A: According to Wolfram Alpha,
$$
\sum_{i=1}^{2n} \sum_{j=1}^{n} \sum_{k=j}^{n} i-j
= \frac23 n^4 + \frac12 n^3 - \frac16 n^2.
$$
But that is not the time complexity of the loop.
Instead, it is the value of the variable $r$ at the end of the loop.
To get the time complexity, ignore the values that are getting added or subtracted to $r$ inside the loop. You just want the big-O class of the total number of operations performed.
A simple trick to count the operations is to replace $i - j$ with $1.$ This will undercount the operations, but not by more than some constant factor, and big-O means you don't have to worry about the constant factor.

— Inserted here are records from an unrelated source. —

1384484.3 (emmamglass/ProbioticsAndWomensHealth), a genome-scale metabolic model of Adlercreutzia equolifaciens DSM 19450: subsystems with one or two reactions
The model file names no subsystems; reactions are grouped by the subsystem or pathway that their identifiers have in BiGG, VMH, KEGG or MetaCyc.

Biosynthesis of unsaturated fatty acids
1. rxn07573 (rxn07573_c), EC 1.1.1.-
   3-Oxostearoyl-CoA + NADPH + H+ <-> 3-Hydroxystearoyl-CoA + NADP  (cytosol)
   Genes: aeq:AEQU_1713 or aeq:AEQU_0443 or rmr:Rmar_2450 or aeq:AEQU_2230

Ascorbate and aldarate metabolism
1. L-Galactose:Nad+ 1-Oxidoreductase (rxn07490_c), EC 1.1.1.122, 1.1.1.316
   L-Galactose + NAD <-> L-Galactono-1,4-lactone + NADH + H+  (cytosol)
   Genes: slc:SL103_11180 or brk:CWS35_13255
2. D-Glucuronolactone:NAD+ oxidoreductase (rxn02122_c), EC 1.2.1.3
   Glucurone + 2 H2O + NAD <-> D-Glucarate + NADH + 3 H+  (cytosol)
   Genes: aeq:AEQU_0088

Penicillin and cephalosporin biosynthesis
1. Penicillin amidohydrolase (rxn06112_c), EC 3.5.1.11
   Penam + H2O <-> Carboxylic acid + 6-Aminopenicillanate  (cytosol)
   Genes: psuu:Psuf_084930

molybdenum cofactor biosynthesis
1. ATP:molybdopterin adenylyltransferase (rxn16574_c), EC 2.7.7.75
   Molybdopterin + ATP <-> 5'-O-{[({[(5aR,8R,9aR)-2-amino-4-oxo-6-sulfanyl-7-sulfido-3,5,5a,8,9a,10-hexahydro-4H-pyrano[3,2-g]pteridin-8-yl]methoxy}phosphinato)oxy]phosphinato}adenosine + PPi  (cytosol)
   Genes: eyy:EGYY_26110 or rpne:NCTC8284_03738 or meg:DKB62_04660
2. Adenylyl-Molybdopterin:Molybdate Molybdate Transferase (Amp-Forming) (rxn16583_c), EC 2.10.1.1
   Molybdate + H+ + 5'-O-{[({[(5aR,8R,9aR)-2-amino-4-oxo-6-sulfanyl-7-sulfido-3,5,5a,8,9a,10-hexahydro-4H-pyrano[3,2-g]pteridin-8-yl]methoxy}phosphinato)oxy]phosphinato}adenosine <-> Mo-molybdopterin + H2O + AMP  (cytosol)
   Genes: lxl:KDY119_02433 or iva:Isova_2221 or dsa:Desal_3184 or aai:AARI_04680 or aeq:AEQU_1549

Biosynthesis of ansamycins
1. 1-deoxy-1-imino-D-erythrose 4-phosphate synthase (rxn38499_c), EC 2.2.1.1
   ribose-5-phosphate + Aminofructose 6-phosphate <-> Iminoerythrose 4-phosphate + Sedoheptulose7-phosphate  (cytosol)
   Genes: aeq:AEQU_1283 or aeq:AEQU_1284

Carbon fixation in photosynthetic organisms
1. Transketolase, Putative (rxn31366_c), EC 2.2.1.1
   D-fructose-6-phosphate + Glyceraldehyde3-phosphate <-> D-Erythrose4-phosphate + D-Xylulose5-phosphate  (cytosol)
   Genes: aeq:AEQU_1283 or aeq:AEQU_1284
2. Sedoheptulose 1,7-Bisphosphate D-Glyceraldehyde-3-Phosphate-Lyase (rxn31868_c), EC 4.1.2.-, 4.1.2.13
   Glycerone-phosphate + D-Erythrose4-phosphate <-> Sedoheptulose 1,7-bisphosphate  (cytosol)
   Genes: aeq:AEQU_1983

Taurine and hypotaurine metabolism
1. Acetyl-Coa:Phosphate Acetyltransferase (rxn34298_c), EC 2.3.1.8
   Phosphate + Acetyl-CoA <-> Acetylphosphate + CoA  (cytosol)
   Genes: aeq:AEQU_1000
2. Acetate Kinase (Ec:2.7.2.1) (rxn34299_c), EC 2.7.2.15
   ATP + Acetate <-> ADP + Acetylphosphate  (cytosol)
   Genes: aeq:AEQU_0260 or aeq:AEQU_0997

superpathway of seleno-compound metabolism
1. O3-Acetyl-L-serine acetate-lyase (adding hydrogen sulfide) (rxn35480_c), EC 2.5.1.47
   O-Acetyl-L-serine + Selenide <-> Selenocysteine + Acetate  (cytosol)
   Genes: aeq:AEQU_0889 or aeq:AEQU_0409 or eyy:EGYY_29200

Tyrosine metabolism
1. 3,4-Dihydroxyphenylacetate:oxygen 2,3-oxidoreductase (decyclizing) (rxn02366_c), EC 1.13.11.15
   Homoprotocatechuate + O2 -> 5-Carboxymethyl-2-hydroxymuconic semialdehyde + H+  (cytosol)
   Genes: salq:SYNTR_2221
2. 4-Hydroxyphenylpyruvate:oxygen oxidoreductase (decarboxylating) (rxn00033_c), EC 1.2.3.13
   2 p-hydroxyphenylpyruvate + O2 -> 2 4-Hydroxyphenylacetate + 2 CO2  (cytosol)

Aminoacyl-tRNA biosynthesis
1. Glu-Trna(Gln):L-Glutamine Amido-Ligase(Adp-Forming) (rxn10534_c), EC 6.3.5.7
   Glu-tRNA(Gln) + H2O + ATP + L-Glutamine <-> Gln-tRNA(Gln) + ADP + Phosphate + L-Glutamate + H+  (cytosol)
   Genes: aeq:AEQU_0761 or aeq:AEQU_0762 or aeq:AEQU_0760
2. Asp-tRNA(Asn):L-glutamine amido-ligase (ADP-forming) (rxn11595_c), EC 6.3.5.6
   Asn-tRNA(Asn) + ADP + Phosphate + L-Glutamate + 2 H+ <-> Asp-tRNA(Asn) + H2O + ATP + L-Glutamine  (cytosol)
   Genes: aeq:AEQU_0761 or aeq:AEQU_0762 or aeq:AEQU_0760

Styrene degradation
1. Acrylamidase (rxn38278_c), EC 3.5.1.4
   Acrylamide + H2O -> Acrylate + NH3  (cytosol)
   Genes: lagg:B0E33_10030 or aeq:AEQU_1402 or aeq:AEQU_0033

beta-alanine biosynthesis II
1. Propionate--Coa Ligase (rxn28089_c), EC 6.2.1.1, 6.2.1.17
   ATP + CoA + Propionate -> PPi + AMP + H+ + Propionyl-CoA  (cytosol)
   Genes: aeq:AEQU_1118 or rch:RUM_09930 or aeq:AEQU_1111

A: $$\sum_{i=1}^{2n} \sum_{j=1}^{n} \sum_{k=j}^{n} i-j = \sum\limits_{i=1}^{2n} \sum\limits_{j=1}^n (i-j) \cdot (n-j+1) = \sum\limits_{i=1}^{2n} in^2 -\frac{in(n+1)}{2} + in - \frac{n^2(n+1)}{2} + \frac{n(n+1)(2n+1)}{6} - \frac{n(n+1)}{2} = \frac{2n^3(2n+1)}{2} - \frac{2n^2(n+1)(2n+1)}{4} + \frac{2n^2(2n+1)}{2} - \frac{2n^3(n+1)}{2} + \frac{2n^2(n+1)(2n+1)}{6} - \frac{2n^2(n+1)}{2} = \frac{2}{3}n^4 + \frac{n^3}{2} - \frac{n^2}{6} $$